PROBLEM REQUIREMENTS | Take the data from its first line. Print each line exactly until the line containing "Caption: Disease prevalence" has been printed too.

COLLECTED MATERIAL |

==========

Column: 41525_2022_344_MOESM9_ESM.xlsx-WBBC-symbol
Caption: Disease prevalence for 405 genes associated with AR monogenic diseases were estimated (Supplementary Dataset **8**)  Dataset S8
Genes (338): RCBTB1 GTPBP2 LPIN1 GZF1 KIDINS220 ATM B3GLCT CCDC47 B3GAT3 GUCY2C TSPYL1 FUCA1 KRT18 C4A FOCAD MTX2 TELO2 CNNM4 FERMT1 SLC1A4 TKT BMPER LMAN1 GORAB SLC25A20 CEP55 FLVCR2 SLC39A4 HTT JUP PKLR SCARF2 EIF4A3 IRX5 GALE IL1RN IARS2 TRIM37 CCN6 DCPS CTSA EML1 ZNF526 HACE1 FBP1 QARS1 CA12 COX4I2 TCN2 RIC1 CAST VPS13B DIS3L2 AP1B1 L2HGDH DPYS MAN1B1 DMGDH IL11RA CYB5A MLYCD KLKB1 GALC UPB1 TANGO2 CDK10 BLTP1 TAF6 ESR1 HTRA1 ADSL TBX19 F13B VPS33A ATP7B IVD SLC34A2 TUBGCP2 PADI3 NUP188 LAMC3 ST3GAL5 IHH PEPD WRN AK2 BCHE TAPT1 MPO TF ZNF699 FGF5 LACC1 C6 CYP4V2 LONP1 CARS1 ABAT RFC1 RNF168 ALDH3A2 LYST FAN1 ACAT1 FLNB ALDH6A1 TMEM260 CHST6 UBR1 MYMK SQOR ALMS1 GLUL DSC3 HMGCS2 IPO8 CTU2 LIPC HSD17B3 HYLS1 TMPRSS15 MPC1 PRMT7 HINT1 RIMS2 OXCT1 PRG4 NKX3-2 CACNA2D2 VPS13A HHAT AFP DDX11 SELENBP1 GCGR FAM20C NBN FTCD ACADSB PPA2 FLVCR1 DNAJC3 TMPRSS6 COL27A1 RTTN SLC2A10 CHSY1 ASPH POLR3GL HIBCH ATP2A1 AASS GMPPA BEST1 IFT56 CILK1 ADAMTS13 SC5D ASNS ABHD12 PCYT1A SLC12A6 SORD MCEE CFTR CD8A EXOSC5 CYP27A1 C5 ACADVL HAVCR2 CTDP1 LARP7 KIFBP TTPA MYF5 PAPPA2 IGFALS CCDC32 JAM3 SLC22A5 INPPL1 ETHE1 DHODH CEP19 TREH TMCO1 ACBD5 CHRM3 HGD RBP4 SMOC1 EXT2 SLC25A15 MASP2 RIN2 TXNL4A RFX6 PDP1 IGFBP7 P3H2 PTPN14 SARS2 C12orf57 TALDO1 SUOX CHRNA3 PAH XYLT2 LAMA1 ECM1 HSD11B2 MCM3AP OXR1 GNMT SLC12A3 CPE XRCC4 EMC1 PPP2R3C LIPT1 CTH P4HTM SLC34A3 MICU1 DSG3 TULP3 DDC PDE10A ADAMTS18 ACY1 USB1 ATIC MTTP MARS1 FH DNASE2 AAAS MAPKAPK5 RAD50 EXOSC2 FOXN1 ACO2 DHCR24 TBXAS1 SNAP29 CPN1 CSGALNACT1 EIF2AK3 NCAPG2 FDXR MRE11 FOXE1 TGDS SLC9A1 TMEM53 GALK1 HSPA9 TKFC LTBP3 FARSB GPSM2 LIG4 RNF216 SLC30A9 DHTKD1 ANAPC7 HERC1 ZNHIT3 OGDHL CACNA1D CLDN10 FIBP CFD CD55 SMO SLC7A7 SP110 LIAS SLC35A3 MTHFD1 GPD1 UBE3B MED25 EXTL3 PLA2G7 IARS1 STAMBP KCNJ16 PLXNA1 YIF1B SOBP ASPA BRF1 ALDH5A1 SLC29A3 STRADA YY1AP1 PLOD3 MED17 GLYCTK HMGCL WDPCP ANTXR1 DARS1 SMARCAL1 PLCB3 TBC1D7 ALDOB SPINK5 PIK3C2A FMO3 SLC6A6 SGO1 ECHS1 POC1A WDR1 APRT LRP2 UNC45A CABP4 NADK2 SERPINF2 DHCR7 ARG1 SLC25A42 HMX1 CTSK SLC10A7 TNFRSF10B ASL EMG1 LMF1 DIAPH1 ANTXR2 LRRK1 CCDC174 ITCH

==========

THE COMPLETED TASK |
Column: 41525_2022_344_MOESM9_ESM.xlsx-WBBC-symbol
Caption: Disease prevalence for 405 genes associated with AR monogenic diseases were estimated (Supplementary Dataset **8**)  Dataset S8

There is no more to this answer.